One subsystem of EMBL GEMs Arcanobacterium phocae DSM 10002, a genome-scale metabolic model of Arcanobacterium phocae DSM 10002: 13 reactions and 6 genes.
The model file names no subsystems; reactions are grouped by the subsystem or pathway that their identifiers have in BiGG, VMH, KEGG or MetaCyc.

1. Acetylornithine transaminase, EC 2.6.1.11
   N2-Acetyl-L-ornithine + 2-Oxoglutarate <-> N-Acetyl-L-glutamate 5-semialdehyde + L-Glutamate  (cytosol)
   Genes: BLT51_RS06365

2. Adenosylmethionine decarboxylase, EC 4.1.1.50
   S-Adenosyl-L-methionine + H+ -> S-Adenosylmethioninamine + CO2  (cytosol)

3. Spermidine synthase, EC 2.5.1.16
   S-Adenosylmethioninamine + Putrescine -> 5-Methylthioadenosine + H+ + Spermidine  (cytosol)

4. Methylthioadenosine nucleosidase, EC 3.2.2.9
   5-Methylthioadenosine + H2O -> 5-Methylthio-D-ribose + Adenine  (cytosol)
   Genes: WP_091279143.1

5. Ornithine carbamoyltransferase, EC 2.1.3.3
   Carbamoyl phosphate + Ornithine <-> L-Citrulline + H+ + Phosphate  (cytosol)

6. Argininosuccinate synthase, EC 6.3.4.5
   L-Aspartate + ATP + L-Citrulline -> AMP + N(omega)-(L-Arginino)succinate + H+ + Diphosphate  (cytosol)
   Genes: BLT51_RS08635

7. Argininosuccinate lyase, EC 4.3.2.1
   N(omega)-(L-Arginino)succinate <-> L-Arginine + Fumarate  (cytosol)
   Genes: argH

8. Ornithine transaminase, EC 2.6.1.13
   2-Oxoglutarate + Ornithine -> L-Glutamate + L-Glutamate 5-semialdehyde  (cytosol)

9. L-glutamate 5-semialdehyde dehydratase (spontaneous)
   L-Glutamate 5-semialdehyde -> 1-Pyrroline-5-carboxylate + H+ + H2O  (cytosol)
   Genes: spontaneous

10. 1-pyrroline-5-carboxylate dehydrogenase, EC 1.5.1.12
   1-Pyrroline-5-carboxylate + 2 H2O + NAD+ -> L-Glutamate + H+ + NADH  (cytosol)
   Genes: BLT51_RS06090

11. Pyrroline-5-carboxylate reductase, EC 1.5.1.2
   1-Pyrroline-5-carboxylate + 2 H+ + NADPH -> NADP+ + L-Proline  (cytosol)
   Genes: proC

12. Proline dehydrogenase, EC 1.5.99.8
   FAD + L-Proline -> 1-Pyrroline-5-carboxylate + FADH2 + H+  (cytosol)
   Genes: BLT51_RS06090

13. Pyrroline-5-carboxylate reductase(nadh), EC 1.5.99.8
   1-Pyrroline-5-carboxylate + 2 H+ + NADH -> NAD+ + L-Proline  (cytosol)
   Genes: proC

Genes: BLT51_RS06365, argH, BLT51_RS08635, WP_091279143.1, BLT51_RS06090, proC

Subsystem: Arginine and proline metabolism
══════
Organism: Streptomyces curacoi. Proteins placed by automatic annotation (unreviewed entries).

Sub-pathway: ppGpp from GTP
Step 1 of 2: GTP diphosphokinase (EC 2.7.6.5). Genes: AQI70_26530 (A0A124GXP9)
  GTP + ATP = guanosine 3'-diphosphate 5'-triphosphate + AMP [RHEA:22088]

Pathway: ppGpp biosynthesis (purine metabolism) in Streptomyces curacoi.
══════
§ WORK INSTRUCTIONS: Find every line in the records that has the word "carboxylate". Copy those lines.

§ OUTPUT OF THE EXERCISE:
   L-Glutamate 5-semialdehyde -> 1-Pyrroline-5-carboxylate + H+ + H2O  (cytosol)
10. 1-pyrroline-5-carboxylate dehydrogenase, EC 1.5.1.12
   1-Pyrroline-5-carboxylate + 2 H2O + NAD+ -> L-Glutamate + H+ + NADH  (cytosol)
11. Pyrroline-5-carboxylate reductase, EC 1.5.1.2
   1-Pyrroline-5-carboxylate + 2 H+ + NADPH -> NADP+ + L-Proline  (cytosol)
   FAD + L-Proline -> 1-Pyrroline-5-carboxylate + FADH2 + H+  (cytosol)
13. Pyrroline-5-carboxylate reductase(nadh), EC 1.5.99.8
   1-Pyrroline-5-carboxylate + 2 H+ + NADH -> NAD+ + L-Proline  (cytosol)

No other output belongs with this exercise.